Portugal tem que mudar a sua estratégia diplomática em relação a Espanha e aproximar-se mais das posições britânicas – porque de Espanha não é possível esperar qualquer compromisso diplomático sério. Espanha é hoje, na Europa, um Estado pária, fortemente dividido pelas nacionalidades e em avançado estado de putrefacção.

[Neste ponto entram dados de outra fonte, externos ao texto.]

Citrate cycle (TCA cycle) - Ursus arctos (brown bear)
KEGG pathway uah00020
Organism: Ursus arctos (brown bear) (Eukaryotes > Animals > Mammals > Carnivora)
Class: Metabolism > Carbohydrate metabolism

The citrate cycle (TCA cycle, Krebs cycle) is an important aerobic pathway for the final steps of the oxidation of carbohydrates and fatty acids. The cycle starts with acetyl-CoA, the activated form of acetate, derived from glycolysis and pyruvate oxidation for carbohydrates and from beta oxidation of fatty acids. The two-carbon acetyl group in acetyl-CoA is transferred to the four-carbon compound of oxaloacetate to form the six-carbon compound of citrate. In a series of reactions two carbons in citrate are oxidized to CO2 and the reaction pathway supplies NADH for use in the oxidative phosphorylation and other metabolic processes. The pathway also supplies important precursor metabolites including 2-oxoglutarate. At the end of the cycle the remaining four-carbon part is transformed back to oxaloacetate. According to the genome sequence data, many organisms seem to lack genes for the full cycle, but contain genes for specific segments.

Citrate cycle, first carbon oxidation, oxaloacetate => 2-oxoglutarate (module M00010, complete in this genome)
Step 1: Oxaloacetate + Acetyl-CoA <=> Citrate. Citrate + CoA <=> Acetyl-CoA + H2O + Oxaloacetate (R00351, EC 2.3.3.1). Catalysed by citrate synthase: CS (113256426).
Step 2: Citrate <=> Isocitrate. Citrate <=> cis-Aconitate + H2O (R01325, EC 4.2.1.3). Catalysed by aconitate hydratase: ACO2 (113241726), ACO1 (113260538). Then: Isocitrate <=> cis-Aconitate + H2O (R01900, EC 4.2.1.3). Catalysed by aconitate hydratase: ACO2, ACO1. Alternatively: Citrate <=> Isocitrate (R01324, EC 4.2.1.3). Catalysed by aconitate hydratase: ACO2, ACO1.
Step 3: Isocitrate => 2-Oxoglutarate. Isocitrate + NADP+ <=> Oxalosuccinate + NADPH + H+ (R01899, EC 1.1.1.42). Catalysed by isocitrate dehydrogenase: IDH1 (113250517), IDH2 (113263704). Then: Oxalosuccinate <=> 2-Oxoglutarate + CO2 (R00268, EC 1.1.1.42). Catalysed by isocitrate dehydrogenase: IDH1, IDH2. Alternatively: Isocitrate + NADP+ <=> 2-Oxoglutarate + CO2 + NADPH + H+ (R00267, EC 1.1.1.42). Catalysed by isocitrate dehydrogenase: IDH1, IDH2. Alternatively: Isocitrate + NAD+ <=> 2-Oxoglutarate + CO2 + NADH + H+ (R00709, EC 1.1.1.41). Catalysed by isocitrate dehydrogenase (NAD+): IDH3B (113258411), IDH3A (113263797), IDH3G (113264916).

Pyruvate oxidation, pyruvate => acetyl-CoA (module M00307, complete in this genome)
Step 1: Pyruvate + Thiamin diphosphate => 2-(alpha-Hydroxyethyl)thiamine diphosphate. Pyruvate + Thiamin diphosphate <=> 2-(alpha-Hydroxyethyl)thiamine diphosphate + CO2 (R00014, EC 1.2.4.1). Catalysed by pyruvate dehydrogenase E1 component subunit alpha: PDHA1 (113242248), PDHA2 (113263025); pyruvate dehydrogenase E1 component subunit beta: PDHB (113257022).
Step 2: 2-(alpha-Hydroxyethyl)thiamine diphosphate + Enzyme N6-(lipoyl)lysine <=> [Dihydrolipoyllysine-residue acetyltransferase] S-acetyldihydrolipoyllysine + Thiamin diphosphate (R03270, EC 1.2.4.1). Catalysed by pyruvate dehydrogenase E1 component subunit alpha: PDHA1, PDHA2; pyruvate dehydrogenase E1 component subunit beta: PDHB.
Step 3: [Dihydrolipoyllysine-residue acetyltransferase] S-acetyldihydrolipoyllysine <=> Acetyl-CoA + Enzyme N6-(dihydrolipoyl)lysine. Acetyl-CoA + Enzyme N6-(dihydrolipoyl)lysine <=> CoA + [Dihydrolipoyllysine-residue acetyltransferase] S-acetyldihydrolipoyllysine (R02569, EC 2.3.1.12). Catalysed by pyruvate dehydrogenase E2 component (dihydrolipoyllysine-residue acetyltransferase): DLAT (113260048).
* Alternative to steps 1-3: Pyruvate => Acetyl-CoA. Pyruvate + CoA + NAD+ <=> Acetyl-CoA + CO2 + NADH + H+ (R00209, EC 1.2.1.104). Catalysed by pyruvate dehydrogenase E1 component subunit alpha: PDHA1, PDHA2; pyruvate dehydrogenase E1 component subunit beta: PDHB; dihydrolipoyl dehydrogenase: DLD (113258483); pyruvate dehydrogenase E2 component (dihydrolipoyllysine-residue acetyltransferase): DLAT.
Step 4: Enzyme N6-(dihydrolipoyl)lysine <=> Enzyme N6-(lipoyl)lysine. Enzyme N6-(dihydrolipoyl)lysine + NAD+ <=> Enzyme N6-(lipoyl)lysine + NADH + H+ (R07618, EC 1.8.1.4). Catalysed by dihydrolipoyl dehydrogenase: DLD.

Citrate cycle (TCA cycle, Krebs cycle) (module M00009, partly present)
Step 1: Acetyl-CoA + Oxaloacetate <=> Citrate. Reaction R00351 (CS), as in step 1 of module M00010.
Step 2: Citrate <=> Isocitrate. Reaction R01325 (ACO2, ACO1), as in step 2 of module M00010. Then: Reaction R01900 (ACO2, ACO1), as in step 2 of module M00010. Alternatively: Reaction R01324 (ACO2, ACO1), as in step 2 of module M00010.
Step 3: Isocitrate => 2-Oxoglutarate. Reaction R01899 (IDH1, IDH2), as in step 3 of module M00010. Then: Reaction R00268 (IDH1, IDH2), as in step 3 of module M00010. Alternatively: Reaction R00267 (IDH1, IDH2), as in step 3 of module M00010. Alternatively: Reaction R00709 (IDH3B, IDH3A, IDH3G), as in step 3 of module M00010.
Step 4: 2-Oxoglutarate + Enzyme N6-(lipoyl)lysine => [Dihydrolipoyllysine-residue succinyltransferase] S-succinyldihydrolipoyllysine. 2-Oxoglutarate + Thiamin diphosphate <=> 3-Carboxy-1-hydroxypropyl-ThPP + CO2 (R00621, EC 1.2.4.2). Catalysed by 2-oxoglutarate dehydrogenase E1 component: OGDHL (113243114), OGDH (113257822). Then: 3-Carboxy-1-hydroxypropyl-ThPP + Enzyme N6-(lipoyl)lysine <=> [Dihydrolipoyllysine-residue succinyltransferase] S-succinyldihydrolipoyllysine + Thiamin diphosphate (R03316, EC 1.2.4.2). Catalysed by 2-oxoglutarate dehydrogenase E1 component: OGDHL, OGDH. Alternatively: 2-Oxoglutarate + Enzyme N6-(lipoyl)lysine <=> [Dihydrolipoyllysine-residue succinyltransferase] S-succinyldihydrolipoyllysine + CO2 (R01700, EC 1.2.4.2). Catalysed by 2-oxoglutarate dehydrogenase E1 component: OGDHL, OGDH.
Step 5: [Dihydrolipoyllysine-residue succinyltransferase] S-succinyldihydrolipoyllysine <=> Succinyl-CoA + Enzyme N6-(dihydrolipoyl)lysine. Succinyl-CoA + Enzyme N6-(dihydrolipoyl)lysine <=> CoA + [Dihydrolipoyllysine-residue succinyltransferase] S-succinyldihydrolipoyllysine (R02570, EC 2.3.1.61). Catalysed by 2-oxoglutarate dehydrogenase E2 component (dihydrolipoamide succinyltransferase): DLST (113270325).
Step 6: Enzyme N6-(dihydrolipoyl)lysine <=> Enzyme N6-(lipoyl)lysine. Reaction R07618 (DLD), as in step 4 of module M00307.
Step 7: Succinyl-CoA <=> Succinate. GTP + Succinate + CoA <=> GDP + Orthophosphate + Succinyl-CoA (R00432, EC 6.2.1.4). Catalysed by succinyl-CoA synthetase alpha subunit: SUCLG1 (113243306); succinyl-CoA synthetase beta subunit: SUCLA2 (113251333), SUCLG2 (113257063). Alternatively: ITP + Succinate + CoA <=> IDP + Orthophosphate + Succinyl-CoA (R00727, EC 6.2.1.4). Catalysed by succinyl-CoA synthetase alpha subunit: SUCLG1; succinyl-CoA synthetase beta subunit: SUCLA2, SUCLG2.
Step 8: Succinate <=> Fumarate. Quinone + Succinate <=> Hydroquinone + Fumarate (R02164, EC 1.3.5.1). Catalysed by succinate dehydrogenase (ubiquinone) flavoprotein subunit: SDHA (113260769); succinate dehydrogenase (ubiquinone) iron-sulfur subunit: SDHB (113270447); succinate dehydrogenase (ubiquinone) cytochrome b560 subunit: SDHC (113246688).
Step 9: Fumarate <=> (S)-Malate. (S)-Malate <=> Fumarate + H2O (R01082, EC 4.2.1.2). Catalysed by fumarate hydratase, class II: FH (113246846).
Step 10: (S)-Malate <=> Oxaloacetate. (S)-Malate + NAD+ <=> Oxaloacetate + NADH + H+ (R00342, EC 1.1.1.37). Catalysed by malate dehydrogenase: MDH1 (113245054); malate dehydrogenase: MDH2 (113267810).

Further reactions
* Acetyl-CoA + Oxaloacetate <=> Citrate. ATP + Citrate + CoA <=> ADP + Orthophosphate + Acetyl-CoA + Oxaloacetate (R00352, EC 2.3.3.8). Catalysed by ATP citrate (pro-S)-lyase: ACLY (113265439).
* Oxaloacetate => Phosphoenolpyruvate. GTP + Oxaloacetate <=> GDP + Phosphoenolpyruvate + CO2 (R00431, EC 4.1.1.32). Catalysed by phosphoenolpyruvate carboxykinase (GTP): PCK2 (113246063), PCK1 (113258758).
* Oxaloacetate => Phosphoenolpyruvate. ITP + Oxaloacetate <=> IDP + Phosphoenolpyruvate + CO2 (R00726, EC 4.1.1.32). Catalysed by phosphoenolpyruvate carboxykinase (GTP): PCK2, PCK1.
* Pyruvate => Oxaloacetate. ATP + Pyruvate + HCO3- <=> ADP + Orthophosphate + Oxaloacetate (R00344, EC 6.4.1.1). Catalysed by pyruvate carboxylase: PC (113244047).

Modules complete in this genome
* Citrate cycle, first carbon oxidation, oxaloacetate => 2-oxoglutarate (M00010)
* Gluconeogenesis, oxaloacetate => fructose-6P (M00003)
* Pyruvate oxidation, pyruvate => acetyl-CoA (M00307)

Trezentos e setenta e dois anos depois de 1 de Dezembro de 1640 que expulsou o domínio filipino de Portugal que Espanha nunca aceitou; 198 anos depois da Conferência de Viena que outorgou a Portugal o direito ao território de Olivença que Espanha nunca respeitou; e trinta anos depois da entrada de ambos os países na União Europeia, Espanha continua a ter uma atitude de hostilidade gratuita e irracional em relação a Portugal.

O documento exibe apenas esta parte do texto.